For the rest of the session, viewers were treated to rare glimpses of their MPs living rooms, bedrooms, home studies and nostrils.
Political obsessives on Twitter were transfixed by how some lawmakers opted to wear suits, despite working from home, their choices of home decor and what they deemed appropriate to have in the backdrop. Highlights included: Vintage footballs on top of a varnished table, a bedroom that looked very similar to a budget hotel and the jaunty angle at which Labour frontbencher Stephen Kinnock decided to stand in front of his iPad.
Among those not physically present was the Prime Minister himself. Boris Johnson has been delegating to his deputy, Dominic Raab, who is recovering since being hospitalized by the virus.
But everyone’s eyes were on the occupant of the opposite seat — Keir Starmer, the newly elected leader of the opposition Labour Party, whose first outing at PMQs was keenly awaited by political observers.
Traditionally, any new leader’s first appearance is met with a raucous cheers from their own benches and pantomime jeers from those opposite. But the relative quiet and emptiness of the Commons chamber was perhaps the most striking element of Wednesday’s historic proceedings.
The stillness of the famously combative chamber took the sting out of many of the barbs tossed across the dispatch box. The most tense exchanged, in which Starmer accused the government of being “slow on lockdown, slow on testing, slow on protective equipment” and Raab responded by accusing the Labour leader of thinking he “knows better” than the government’s scientific advisers would under normal circumstances have had hundreds of lawmakers screaming their heads off and the Speaker calling for “order!”
And while many will have welcomed a more dignified weekly meeting of the nation’s legislative chamber, others will be concerned that it isn’t doing the best job of holding the government to account. Indeed, the British Parliament’s notorious hostility is thought by many inside it to be its most effective function.
It was already set to be a huge day in the nation’s response to the coronavirus crisis. Parliament had been in recess since March 25, shortly after Johnson reluctantly put the nation into lockdown. In that time, Johnson himself has been hospitalized by the virus and his government’s response to the crisis has been under fire.
The charge sheet against the government is exhaustive, from failing to provide personal protective equipment to healthcare workers on the frontline to sluggish testing and serious underreporting of numbers.
While all sides agreed that Wednesday’s virtual PMQs was broadly a success, opposition lawmakers remain concerned that social distancing is making the job of scrutinizing the government harder than ever during a crisis.
And however well one session of questions to a stand-in Prime Minister went, the British Parliament is still a long way from back to working as normal. And it remains utterly unclear as to when its most famous feature will return: the yelling.

Let’s block ads! (Why?)



Source link

Politics

Review finds no case for formal probe of Beijing’s activities under elections law

Published

 on

 

OTTAWA – The federal agency that investigates election infractions found insufficient evidence to support suggestions Beijing wielded undue influence against the Conservatives in the Vancouver area during the 2021 general election.

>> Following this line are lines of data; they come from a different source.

ABC transporters - Deinococcus grandis
KEGG pathway dga02010
Organism: Deinococcus grandis (Prokaryotes > Bacteria > Deinococcota > Deinococcus)
Class: Environmental Information Processing > Membrane transport

## Interactions and regulation (reference wiring, genes placed by orthology)
  Orthophosphate is linked to the complex of pstB + DEGR_32340 [pstA] + DEGR_32330 [pstC] + DEGR_32320 [pstS] (relation type not given).
  Alkanesulfonate is linked to the complex of ssuB1/DEGR_18750 [ssuB] + ssuC/DEGR_18740 [ssuC] + DEGR_05010 [ssuA]/DEGR_18730 [ssuA]/DEGR_36590 [ssuA] (relation type not given).
  Sodium cation is linked to the complex of DEGR_12790 [natA] + DEGR_12800 [natB] (relation type not given).
  Hemine is linked to the complex of DEGR_32760 [hrtA] + DEGR_32770 [hrtB] (relation type not given).
  Spermidine/Putrescine is linked to the complex of DEGR_12990 [potA] + DEGR_13000 [potB] + DEGR_13010 [potC] + DEGR_13020 [potD] (relation type not given).
  Thiamine is linked to the complex of DEGR_09660 [thiQ] + DEGR_09680 [thiP] + DEGR_09690 [thiB] (relation type not given).
  Fe3+ is linked to the complex of DEGR_23040 [afuB] + DEGR_23030 [afuA] (relation type not given).
  Molybdate is linked to the complex of DEGR_23250 [modF] + DEGR_35010 [modB] + DEGR_35020 [modA] (relation type not given).
  L-Cystine is linked to the complex of DEGR_01150 [tcyB] + DEGR_01160 [tcyA] (relation type not given).
  Lipoprotein is linked to the complex of DEGR_19230 [lolD] + DEGR_10110 [lolC_E_F] (relation type not given).
  Lipopolysaccharide is linked to the complex of DEGR_26930 [lptB] + DEGR_13450 [lptG]/DEGR_30480 [lptG] + DEGR_30470 [lptF] (relation type not given).
  Heme is linked to the complex of DEGR_20640 [ccmA] + DEGR_20650 [ccmB] + DEGR_20670 [ccmC] (relation type not given).
  Maltose/Maltodextrin is linked to DEGR_15520 [msmX] (relation type not given).
  Betaine/Choline/L-Proline is linked to the complex of DEGR_00240 [opuA] + DEGR_00230 [opuBD]/DEGR_00250 [opuBD] + DEGR_00260 [opuC] (relation type not given).
  Galactose oligosaccharide/Cyclomaltodextrin/Maltodextrin is linked to the complex of DEGR_15520 [msmX] + DEGR_17040 [ganQ] + DEGR_17050 [ganP] + DEGR_15850 [cycB]/DEGR_17060 [cycB] (relation type not given).
  L-Valine/L-Leucine/L-Isoleucine is linked to the complex of DEGR_04180 [livF] group (DEGR_04180 [livF], DEGR_10540 [livF], DEGR_11890 [livF], DEGR_20410 [livF], DEGR_21800 [livF], DEGR_27480 [livF]) + DEGR_04190 [livG] group (DEGR_04190 [livG], DEGR_10550 [livG], DEGR_11840 [livG], DEGR_20400 [livG], DEGR_21790 [livG], DEGR_27470 [livG]) + DEGR_04150 [livM] group (DEGR_04150 [livM], DEGR_10560 [livM], DEGR_11870 [livM], DEGR_20390 [livM], DEGR_21780 [livM], DEGR_27460 [livM]) + DEGR_04160 [livH] group (DEGR_04160 [livH], DEGR_10570 [livH], DEGR_11860 [livH], DEGR_20380 [livH], DEGR_21770 [livH], DEGR_27450 [livH]) + DEGR_04170 [livK] group (DEGR_04170 [livK], DEGR_10580 [livK], DEGR_11880 [livK], DEGR_18900 [livK], DEGR_20370 [livK], DEGR_21760 [livK], DEGR_27440 [livK]) (relation type not given).
  Melibiose/Raffinose/Isomaltotriose is linked to DEGR_15520 [msmX] (relation type not given).
  Lactose/L-Arabinose is linked to the complex of ugpE + DEGR_33910 [lacF] + DEGR_33890 [lacE] (relation type not given).
  Mannitol/D-Sorbitol is linked to the complex of DEGR_15520 [msmX] + DEGR_23310 [smoG] + DEGR_23320 [smoF] + DEGR_23330 [smoE] (relation type not given).
  D-Methionine is linked to the complex of DEGR_36620 [metN] + DEGR_36630 [metI] + DEGR_36640 [metQ] (relation type not given).
  Urea is linked to the complex of DEGR_32720 [urtE] + DEGR_32710 [urtD] + DEGR_32700 [urtC] (relation type not given).
  Sucrose/Maltose/alpha,alpha-Trehalose is linked to DEGR_15520 [msmX] (relation type not given).
  alpha,alpha-Trehalose/Maltose is linked to the complex of malG/DEGR_17490 [thuG] + malF/DEGR_17500 [thuF] + DEGR_11090 [thuE]/DEGR_17510 [thuE] (relation type not given).
  Cellobiose is linked to the complex of DEGR_15520 [msmX] + DEGR_02570 [cebG] + DEGR_02580 [cebF] + cebE (relation type not given).
  Chitobiose is linked to the complex of DEGR_13740 [chiG]/DEGR_34510 [chiG] + DEGR_13730 [chiF]/DEGR_34500 [chiF] + DEGR_16810 [chiE]/DEGR_34490 [chiE] (relation type not given).
  alpha-1,5-L-Arabinobiose/alpha-1,5-L-Arabinotriose/alpha-1,5-L-Arabinotetraose is linked to DEGR_15520 [msmX] (relation type not given).
  Chitobiose is linked to DEGR_15520 [msmX] (relation type not given).
  Fe(III)dicitrate is linked to the complex of yfmC + DEGR_33980 [fecC] + DEGR_34010 [fecE] + DEGR_34000 [fecD] (relation type not given).
  Fe(III)hydroxamate is linked to fhuD (relation type not given).
  D-Glucose/D-Mannose is linked to the complex of DEGR_15520 [msmX] + DEGR_03410 [gtsC] + DEGR_03400 [gtsB] + DEGR_03390 [gtsA] (relation type not given).
  Adenosine/Inosine/Uridine is linked to the complex of DEGR_14930 [bmpA]/DEGR_17790 [bmpA] + DEGR_17760 [nupC]/DEGR_25010 [nupC] + DEGR_17740 [nupA]/DEGR_22180 [nupA] + DEGR_17750 [nupB]/DEGR_25000 [nupB] (relation type not given).
  D-Fructose is linked to the complex of DEGR_02830 [frcA] + DEGR_02820 [frcC] + DEGR_02810 [frcB] (relation type not given).
  sn-Glycerol 3-phosphate is linked to the complex of DEGR_04910 [ugpE] + DEGR_04920 [ugpA] + DEGR_04930 [ugpB]/DEGR_26910 [ugpB] (relation type not given).
MapMan bin: Solute transport > carrier-mediated transport > MFS superfamily > phosphate transporter (PHT1)
Species: Solanum lycopersicum
Database: MapMan bin assignment (PLAZA 5.0)
Identifier: 24.2.2.6
Parent terms: is a Solute transport > carrier-mediated transport > MFS superfamily

Genes assigned to this bin (8):
- LOC101249273 (inorganic phosphate transporter 1-4)
- LOC778339 (low affinity inorganic phosphate transporter 5)
- Pht1
- PT1 (Phosphate transporter 1)
- PT2 (inorganic phosphate transporter)
- PT3 (phosphate transporter 3)
- PT4 (mycorrhiza-inducible inorganic phosphate transporter)
- Solyc09g073010.3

The Commissioner of Canada Elections’ recently completed review of the lingering issue was tabled Tuesday at a federal inquiry into foreign interference.

The review focused on the unsuccessful campaign of Conservative candidate Kenny Chiu in the riding of Steveston-Richmond East and the party’s larger efforts in the Vancouver area.

It says the evidence uncovered did not trigger the threshold to initiate a formal investigation under the Canada Elections Act.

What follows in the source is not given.